Mas, guerra significa economia ativa, só que a conta sempre vem aí e a economia tende a reduzir o seu ritmo e, talvez, entrar em recessão. O Brasil hoje tem mais reservas para enfrentar uma crise externa, mas os gastos públicos e a divida interna estão no espaço. O que acontecerá aqui caso a crise internacional anunciada se confirme?
 
 
Alckmin ou Luiz Inácio são uma equação com o mesmo “X”. A política econômica vai continuar a mesma, as opções medíocres e os pobres podem ficar sossegados: o Bolsa Família vai continuar pingando, com um ou outro, afinal qual é o político que vai querer desmontar um programa que lhe garante milhões de votos? Basta olhar como foi montado e qual foi o ritmo de crescimento no governo de Luiz Inácio para perceber o que há por trás desse “altruísmo” todo, e isso sem comparar a parte da renda que foi para o andar de baixo (copiraite Elio Gaspari) e a parte, infinitamente maior, que foi para o andar de cima. Já falamos nisso várias vezes aqui no Mont.
 
 
Uma coisa difícil de aceitar na pesquisa do Datafolha é a desvalorização da inteligência em nosso país. No Brasil, ser inteligente, desde que “inteligente” não seja sinônimo de “esperto” não vale muita coisa. Não estou aceitando o dado de “inteligência” do candidato tucano, mas atenho-me apenas ao conceito. Entre uma bunda e um cérebro, o Brasil tem optado e – ao que parece – optará sempre pela bunda.
 
 
É curioso verificar como alguém percebido pelos votantes como “mais inteligente, moderno e inovador”, possa perder as eleições para o posto mais importante da República.

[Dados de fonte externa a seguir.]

One subsystem of Andres (Talon-Jost/SynCom), a genome-scale metabolic model of an organism or community that the file does not name: 16 reactions and 12 genes.

- 2-Oxoglutarate + L-Leucine <=> L-Glutamate + 4MOP in the cytosol. L-Leucine:2-oxoglutarate aminotransferase (EC 2.6.1.42), encoded by gnl_DSMZ_unitig_0_quiver_consensus_2555692_2554706.
- 2-Oxoglutarate + L-Valine <=> L-Glutamate + 3-Methyl-2-oxobutanoate in the cytosol. L-Valine:2-oxoglutarate aminotransferase (EC 2.6.1.42), encoded by gnl_DSMZ_unitig_0_quiver_consensus_2555692_2554706.
- 2-Oxoglutarate + L-Isoleucine <=> L-Glutamate + 3MOP in the cytosol. L-Isoleucine:2-oxoglutarate aminotransferase (EC 2.6.1.42), encoded by gnl_DSMZ_unitig_0_quiver_consensus_2555692_2554706.
- 2,3-Dihydroxy-isovalerate => H2O + 3-Methyl-2-oxobutanoate in the cytosol. 2,3-Dihydroxy-3-methylbutanoate hydro-lyase (EC 4.2.1.9), encoded by gnl_DSMZ_unitig_0_quiver_consensus_5284750_5282948 or gnl_DSMZ_unitig_0_quiver_consensus_6640041_6641873.
- D-Citramalate <=> H2O + Citraconate in the cytosol. (R)-2-Methylmalate hydro-lyase (EC 4.2.1.35), encoded by gnl_DSMZ_unitig_0_quiver_consensus_2207669_2209090 and gnl_DSMZ_unitig_0_quiver_consensus_2209108_2209737.
- (2R)-2,3-dihydroxy-3-methylbutanoate => H2O + 3-Methyl-2-oxobutanoate in the cytosol. (R)-2,3-Dihydroxy-3-methylbutanoate hydro-lyase (EC 4.2.1.9), encoded by gnl_DSMZ_unitig_0_quiver_consensus_5284750_5282948 or gnl_DSMZ_unitig_0_quiver_consensus_6640041_6641873.
- H+ + 2 Pyruvate => CO2 + ALCTT in the cytosol. pyruvate:pyruvate acetaldehydetransferase (decarboxylating) (EC 2.2.1.6, 4.1.3.18), encoded by (gnl_DSMZ_unitig_0_quiver_consensus_1867799_1866030 or gnl_DSMZ_unitig_0_quiver_consensus_6007914_6006193) and gnl_DSMZ_unitig_0_quiver_consensus_6006188_6005706.
- ALCTT + TPP <=> Pyruvate + 2-Hydroxyethyl-ThPP in the cytosol. 2-Acetolactate pyruvate-lyase (carboxylating) (EC 2.2.1.6, 4.1.3.18), encoded by (gnl_DSMZ_unitig_0_quiver_consensus_1867799_1866030 or gnl_DSMZ_unitig_0_quiver_consensus_6007914_6006193) and gnl_DSMZ_unitig_0_quiver_consensus_6006188_6005706.
- H+ + Pyruvate + TPP => CO2 + 2-Hydroxyethyl-ThPP in the cytosol. pyruvate:thiamin diphosphate acetaldehydetransferase (decarboxylating) (EC 1.2.4.1), encoded by (gnl_DSMZ_unitig_0_quiver_consensus_1867799_1866030 or gnl_DSMZ_unitig_0_quiver_consensus_6007914_6006193) and (gnl_DSMZ_unitig_0_quiver_consensus_2559706_2558714 or gnl_DSMZ_unitig_0_quiver_consensus_2608301_2609287) and (gnl_DSMZ_unitig_0_quiver_consensus_2607208_2608167 or gnl_DSMZ_unitig_0_quiver_consensus_6006188_6005706).
- 2-Hydroxyethyl-ThPP + 2-Oxobutyrate <=> TPP + 2-Aceto-2-hydroxybutanoate in the cytosol. (S)-2-Aceto-2-hydroxybutanoate pyruvate-lyase (carboxylating) (EC 2.2.1.6, 4.1.3.18), encoded by (gnl_DSMZ_unitig_0_quiver_consensus_1867799_1866030 or gnl_DSMZ_unitig_0_quiver_consensus_6007914_6006193) and gnl_DSMZ_unitig_0_quiver_consensus_6006188_6005706.
- TPP + (2S)-2-hydroxy-2-methyl-3-oxobutanoate <=> Pyruvate + 2-Hydroxyethyl-ThPP in the cytosol. (S)-2-Acetolactate pyruvate-lyase (carboxylating) (EC 2.2.1.6, 4.1.3.18), encoded by (gnl_DSMZ_unitig_0_quiver_consensus_1867799_1866030 or gnl_DSMZ_unitig_0_quiver_consensus_6007914_6006193) and gnl_DSMZ_unitig_0_quiver_consensus_6006188_6005706.
- H+ + Pyruvate + 2-Oxobutyrate => CO2 + 2-Aceto-2-hydroxybutanoate in the cytosol. pyruvate:2-oxobutanoate acetaldehydetransferase (decarboxylating) (EC 2.2.1.6, 4.1.3.18), encoded by (gnl_DSMZ_unitig_0_quiver_consensus_1867799_1866030 or gnl_DSMZ_unitig_0_quiver_consensus_6007914_6006193) and gnl_DSMZ_unitig_0_quiver_consensus_6006188_6005706.
- H+ + NADPH + 2-Aceto-2-hydroxybutanoate <=> NADP + 2,3-Dihydroxy-3-methylvalerate in the cytosol. ketol-acid reductoisomerase (2-Acetolactate) (EC 1.1.1.86, 1.1.1.89), encoded by gnl_DSMZ_unitig_0_quiver_consensus_6005651_6004638.
- 2,3-Dihydroxy-3-methylvalerate => H2O + 3MOP in the cytosol. (R)-2,3-Dihydroxy-3-methylpentanoate hydro-lyase (EC 4.2.1.9), encoded by gnl_DSMZ_unitig_0_quiver_consensus_5284750_5282948 or gnl_DSMZ_unitig_0_quiver_consensus_6640041_6641873.
- 2,3-Dihydroxy-3-methylvalerate => H2O + (R)-2-Oxo-3-methylpentanoate in the cytosol. dihydroxy-acid dehydratase (2,3-dihydroxy-3-methylpentanoate) (EC 4.2.1.9), encoded by gnl_DSMZ_unitig_0_quiver_consensus_5284750_5282948 or gnl_DSMZ_unitig_0_quiver_consensus_6640041_6641873.
- H+ + 2 Pyruvate => CO2 + (2S)-2-hydroxy-2-methyl-3-oxobutanoate in the cytosol. pyruvate:pyruvate acetaldehydetransferase (decarboxylating) (EC 2.2.1.6, 4.1.3.18), encoded by (gnl_DSMZ_unitig_0_quiver_consensus_1867799_1866030 or gnl_DSMZ_unitig_0_quiver_consensus_6007914_6006193) and gnl_DSMZ_unitig_0_quiver_consensus_6006188_6005706.

Subsystem: L-isoleucine biosynthesis II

É mais ou menos a mesma mensagem passada pelos 2,7% de eleitores que votaram na proposta do candidato-educação no primeiro turno.
 
 
Definitivamente, 97,3% do Brasil não parece preocupado com isso, não está interessado em esforço e conhecimento, contenta-se com paliativos, finge que é feliz e vai mergulhando cada vez mais e – irreversivelmente – numa mediocridade sem remédio.
 
 
Decididamente, o Brasil está se tornando o país sem futuro.